Records contained in a dataset:
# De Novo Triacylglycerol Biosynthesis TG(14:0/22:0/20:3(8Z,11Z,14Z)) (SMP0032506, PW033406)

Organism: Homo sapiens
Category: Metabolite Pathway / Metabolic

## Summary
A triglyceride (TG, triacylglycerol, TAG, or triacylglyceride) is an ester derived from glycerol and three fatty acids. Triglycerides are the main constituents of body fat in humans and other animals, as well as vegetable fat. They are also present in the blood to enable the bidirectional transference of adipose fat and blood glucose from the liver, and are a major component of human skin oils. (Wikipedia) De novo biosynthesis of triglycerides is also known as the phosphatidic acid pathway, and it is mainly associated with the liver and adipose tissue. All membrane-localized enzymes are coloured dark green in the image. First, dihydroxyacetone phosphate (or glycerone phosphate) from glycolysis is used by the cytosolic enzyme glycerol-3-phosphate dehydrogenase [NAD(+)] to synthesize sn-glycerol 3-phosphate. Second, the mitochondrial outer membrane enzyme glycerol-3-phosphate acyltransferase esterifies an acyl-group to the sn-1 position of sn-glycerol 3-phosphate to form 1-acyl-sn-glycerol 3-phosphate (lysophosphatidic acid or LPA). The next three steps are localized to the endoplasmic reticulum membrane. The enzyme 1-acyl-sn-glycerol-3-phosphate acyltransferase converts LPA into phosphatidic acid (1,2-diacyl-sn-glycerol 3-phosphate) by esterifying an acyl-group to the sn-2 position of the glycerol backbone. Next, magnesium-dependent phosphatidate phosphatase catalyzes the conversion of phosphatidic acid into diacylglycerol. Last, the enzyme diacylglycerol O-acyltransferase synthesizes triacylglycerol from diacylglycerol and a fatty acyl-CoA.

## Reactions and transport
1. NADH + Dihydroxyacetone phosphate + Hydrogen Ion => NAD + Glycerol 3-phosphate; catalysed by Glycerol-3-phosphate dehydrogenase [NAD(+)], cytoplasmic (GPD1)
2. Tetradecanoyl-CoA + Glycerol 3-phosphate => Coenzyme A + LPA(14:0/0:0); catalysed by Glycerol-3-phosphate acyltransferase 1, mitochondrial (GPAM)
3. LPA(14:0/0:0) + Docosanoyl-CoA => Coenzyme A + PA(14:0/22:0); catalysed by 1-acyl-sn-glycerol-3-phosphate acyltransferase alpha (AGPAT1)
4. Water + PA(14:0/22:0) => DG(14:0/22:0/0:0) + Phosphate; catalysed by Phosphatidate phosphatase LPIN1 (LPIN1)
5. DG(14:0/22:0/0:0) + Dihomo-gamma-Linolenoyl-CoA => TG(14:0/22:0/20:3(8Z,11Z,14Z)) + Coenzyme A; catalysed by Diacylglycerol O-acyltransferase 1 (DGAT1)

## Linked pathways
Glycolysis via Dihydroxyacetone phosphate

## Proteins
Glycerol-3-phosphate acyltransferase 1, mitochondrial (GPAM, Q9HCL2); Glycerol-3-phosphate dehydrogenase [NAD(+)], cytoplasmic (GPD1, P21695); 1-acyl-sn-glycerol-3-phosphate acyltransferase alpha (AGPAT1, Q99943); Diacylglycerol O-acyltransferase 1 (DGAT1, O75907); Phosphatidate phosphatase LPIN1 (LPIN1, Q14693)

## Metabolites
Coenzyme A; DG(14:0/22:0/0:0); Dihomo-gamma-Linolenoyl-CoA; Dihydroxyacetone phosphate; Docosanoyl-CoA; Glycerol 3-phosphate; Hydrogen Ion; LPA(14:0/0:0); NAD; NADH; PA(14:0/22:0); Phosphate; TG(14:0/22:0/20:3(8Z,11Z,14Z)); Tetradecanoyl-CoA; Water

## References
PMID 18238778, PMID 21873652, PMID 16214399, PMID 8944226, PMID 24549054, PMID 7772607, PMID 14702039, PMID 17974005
--
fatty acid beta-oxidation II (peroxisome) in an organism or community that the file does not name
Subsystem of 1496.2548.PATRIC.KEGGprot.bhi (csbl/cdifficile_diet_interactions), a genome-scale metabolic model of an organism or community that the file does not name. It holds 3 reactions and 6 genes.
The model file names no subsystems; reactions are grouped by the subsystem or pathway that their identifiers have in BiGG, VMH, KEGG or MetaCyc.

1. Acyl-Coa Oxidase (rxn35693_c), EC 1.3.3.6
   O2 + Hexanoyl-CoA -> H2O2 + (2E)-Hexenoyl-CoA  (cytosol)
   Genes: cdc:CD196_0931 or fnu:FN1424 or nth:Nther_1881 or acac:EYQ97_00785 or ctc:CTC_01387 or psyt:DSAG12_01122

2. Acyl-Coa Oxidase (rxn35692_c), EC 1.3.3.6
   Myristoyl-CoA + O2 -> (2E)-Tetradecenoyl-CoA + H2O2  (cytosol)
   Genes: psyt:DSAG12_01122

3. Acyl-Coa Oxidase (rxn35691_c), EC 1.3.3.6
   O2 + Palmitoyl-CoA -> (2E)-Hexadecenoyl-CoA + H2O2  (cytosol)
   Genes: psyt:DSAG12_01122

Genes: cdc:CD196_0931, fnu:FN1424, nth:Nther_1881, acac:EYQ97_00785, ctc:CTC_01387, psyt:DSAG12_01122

_WORK ORDER_. Exactly how many lines of the records include "file"? Provide the number by itself.

_RESULT_. 3